The task -
Your answer must be the full set of entries, repeated exactly.

───── Data for the task

NONHSAG031169
Homo sapiens, miEAA, NPInter mature

microRNAs (2):
- hsa-miR-1249-3p
- hsa-miR-184
microRNA set: mitochondrion organization (GO:0007005)
Species: Mus musculus
Database: miEAA, GO Annotations indirect mature

microRNAs (143):
mmu-miR-155-5p, mmu-miR-378a-3p, mmu-miR-668-3p, mmu-miR-669e-5p, mmu-let-7b-5p, mmu-miR-29a-3p, mmu-miR-466o-3p, mmu-miR-345-5p, mmu-miR-190a-5p, mmu-miR-297b-3p, mmu-miR-185-5p, mmu-miR-101b-3p, mmu-miR-3082-5p, mmu-miR-466b-3p, mmu-miR-3110-5p, mmu-miR-874-3p, mmu-miR-1199-5p, mmu-miR-467f, mmu-miR-511-3p, mmu-miR-362-3p, mmu-miR-1938, mmu-miR-1933-3p, mmu-miR-324-3p, mmu-miR-466q, mmu-miR-466l-5p,
mmu-miR-455-3p, mmu-miR-1b-5p, mmu-miR-129-5p, mmu-miR-669f-3p, mmu-miR-539-5p, mmu-miR-297b-5p, mmu-miR-1264-3p, mmu-miR-148a-3p, mmu-miR-205-5p, mmu-miR-466m-5p, mmu-miR-466d-5p, mmu-miR-134-5p, mmu-miR-669m-5p, mmu-miR-875-5p, mmu-miR-466i-5p, mmu-miR-3473a, mmu-miR-30e-5p, mmu-miR-26a-5p, mmu-miR-466m-3p, mmu-miR-758-3p, mmu-miR-425-5p, mmu-miR-546, mmu-miR-1892, mmu-miR-882, mmu-miR-3065-5p,
mmu-miR-500-3p, mmu-miR-665-3p, mmu-miR-17-5p, mmu-miR-3074-2-3p, mmu-miR-712-5p, mmu-miR-15a-5p, mmu-miR-3087-3p, mmu-miR-297a-5p, mmu-miR-223-3p, mmu-miR-338-5p, mmu-miR-34b-5p, mmu-miR-21a-5p, mmu-miR-29c-3p, mmu-miR-329-3p, mmu-miR-3067-5p, mmu-miR-3085-3p, mmu-miR-380-5p, mmu-miR-5101, mmu-miR-9-5p, mmu-miR-345-3p, mmu-miR-363-5p, mmu-miR-5098, mmu-miR-129-1-3p, mmu-miR-129-2-3p, mmu-miR-694,
mmu-miR-1187, mmu-miR-1896, mmu-miR-677-5p, mmu-miR-29b-3p, mmu-miR-431-5p, mmu-miR-669c-3p, mmu-miR-105, mmu-miR-501-3p, mmu-miR-466c-3p, mmu-miR-466n-5p, mmu-miR-150-5p, mmu-miR-466f-3p, mmu-miR-124-3p, mmu-miR-466a-3p, mmu-miR-1952, mmu-miR-421-5p, mmu-miR-1198-5p, mmu-miR-7a-5p, mmu-miR-467g, mmu-miR-184-3p, mmu-miR-466e-3p, mmu-miR-466k, mmu-miR-327, mmu-miR-713, mmu-miR-3064-5p,
mmu-miR-466l-3p, mmu-miR-706, mmu-miR-1192, mmu-miR-362-5p, mmu-miR-136-5p, mmu-miR-181a-5p, mmu-miR-696, mmu-miR-741-3p, mmu-miR-335-3p, mmu-miR-759, mmu-miR-5135, mmu-miR-690, mmu-miR-5125, mmu-miR-669m-3p, mmu-miR-149-5p, mmu-miR-1195, mmu-miR-466p-3p, mmu-miR-495-3p, mmu-miR-466p-5p, mmu-miR-5120, mmu-miR-3089-5p, mmu-miR-24-3p, mmu-miR-466d-3p, mmu-miR-541-5p, mmu-miR-3057-5p,
mmu-miR-101a-3p, mmu-miR-466j, mmu-miR-297c-5p, mmu-miR-1943-5p, mmu-miR-466e-5p, mmu-miR-3066-5p, mmu-miR-466a-5p, mmu-miR-466h-5p, mmu-miR-466i-3p, mmu-miR-3470b, mmu-miR-883a-5p, mmu-miR-340-5p, mmu-miR-466n-3p, mmu-miR-703, mmu-miR-1906, mmu-miR-3113-5p, mmu-miR-216b-5p, mmu-miR-144-3p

──────────

Task answer -
NONHSAG031169
Homo sapiens, miEAA, NPInter mature

microRNAs (2):
- hsa-miR-1249-3p
- hsa-miR-184
microRNA set: mitochondrion organization (GO:0007005)
Species: Mus musculus
Database: miEAA, GO Annotations indirect mature

microRNAs (143):
mmu-miR-155-5p, mmu-miR-378a-3p, mmu-miR-668-3p, mmu-miR-669e-5p, mmu-let-7b-5p, mmu-miR-29a-3p, mmu-miR-466o-3p, mmu-miR-345-5p, mmu-miR-190a-5p, mmu-miR-297b-3p, mmu-miR-185-5p, mmu-miR-101b-3p, mmu-miR-3082-5p, mmu-miR-466b-3p, mmu-miR-3110-5p, mmu-miR-874-3p, mmu-miR-1199-5p, mmu-miR-467f, mmu-miR-511-3p, mmu-miR-362-3p, mmu-miR-1938, mmu-miR-1933-3p, mmu-miR-324-3p, mmu-miR-466q, mmu-miR-466l-5p,
mmu-miR-455-3p, mmu-miR-1b-5p, mmu-miR-129-5p, mmu-miR-669f-3p, mmu-miR-539-5p, mmu-miR-297b-5p, mmu-miR-1264-3p, mmu-miR-148a-3p, mmu-miR-205-5p, mmu-miR-466m-5p, mmu-miR-466d-5p, mmu-miR-134-5p, mmu-miR-669m-5p, mmu-miR-875-5p, mmu-miR-466i-5p, mmu-miR-3473a, mmu-miR-30e-5p, mmu-miR-26a-5p, mmu-miR-466m-3p, mmu-miR-758-3p, mmu-miR-425-5p, mmu-miR-546, mmu-miR-1892, mmu-miR-882, mmu-miR-3065-5p,
mmu-miR-500-3p, mmu-miR-665-3p, mmu-miR-17-5p, mmu-miR-3074-2-3p, mmu-miR-712-5p, mmu-miR-15a-5p, mmu-miR-3087-3p, mmu-miR-297a-5p, mmu-miR-223-3p, mmu-miR-338-5p, mmu-miR-34b-5p, mmu-miR-21a-5p, mmu-miR-29c-3p, mmu-miR-329-3p, mmu-miR-3067-5p, mmu-miR-3085-3p, mmu-miR-380-5p, mmu-miR-5101, mmu-miR-9-5p, mmu-miR-345-3p, mmu-miR-363-5p, mmu-miR-5098, mmu-miR-129-1-3p, mmu-miR-129-2-3p, mmu-miR-694,
mmu-miR-1187, mmu-miR-1896, mmu-miR-677-5p, mmu-miR-29b-3p, mmu-miR-431-5p, mmu-miR-669c-3p, mmu-miR-105, mmu-miR-501-3p, mmu-miR-466c-3p, mmu-miR-466n-5p, mmu-miR-150-5p, mmu-miR-466f-3p, mmu-miR-124-3p, mmu-miR-466a-3p, mmu-miR-1952, mmu-miR-421-5p, mmu-miR-1198-5p, mmu-miR-7a-5p, mmu-miR-467g, mmu-miR-184-3p, mmu-miR-466e-3p, mmu-miR-466k, mmu-miR-327, mmu-miR-713, mmu-miR-3064-5p,
mmu-miR-466l-3p, mmu-miR-706, mmu-miR-1192, mmu-miR-362-5p, mmu-miR-136-5p, mmu-miR-181a-5p, mmu-miR-696, mmu-miR-741-3p, mmu-miR-335-3p, mmu-miR-759, mmu-miR-5135, mmu-miR-690, mmu-miR-5125, mmu-miR-669m-3p, mmu-miR-149-5p, mmu-miR-1195, mmu-miR-466p-3p, mmu-miR-495-3p, mmu-miR-466p-5p, mmu-miR-5120, mmu-miR-3089-5p, mmu-miR-24-3p, mmu-miR-466d-3p, mmu-miR-541-5p, mmu-miR-3057-5p,
mmu-miR-101a-3p, mmu-miR-466j, mmu-miR-297c-5p, mmu-miR-1943-5p, mmu-miR-466e-5p, mmu-miR-3066-5p, mmu-miR-466a-5p, mmu-miR-466h-5p, mmu-miR-466i-3p, mmu-miR-3470b, mmu-miR-883a-5p, mmu-miR-340-5p, mmu-miR-466n-3p, mmu-miR-703, mmu-miR-1906, mmu-miR-3113-5p, mmu-miR-216b-5p, mmu-miR-144-3p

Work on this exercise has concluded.